[[ Given data, beginning ]]

nad (ZFIN:ZDB-GENE-090910-1)
GO-CAM causal activity model. Organism: Danio rerio.

Annotated activities:
- ZDB-GENE-090910-1 acts causally upstream of or within response to amphetamine [mutant phenotype: PMID 19646228]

[[ Given data, end ]]

What you are asked to do
Only a number should be given: the count of lines above that contain the word "GENE".

Solution to the problem
2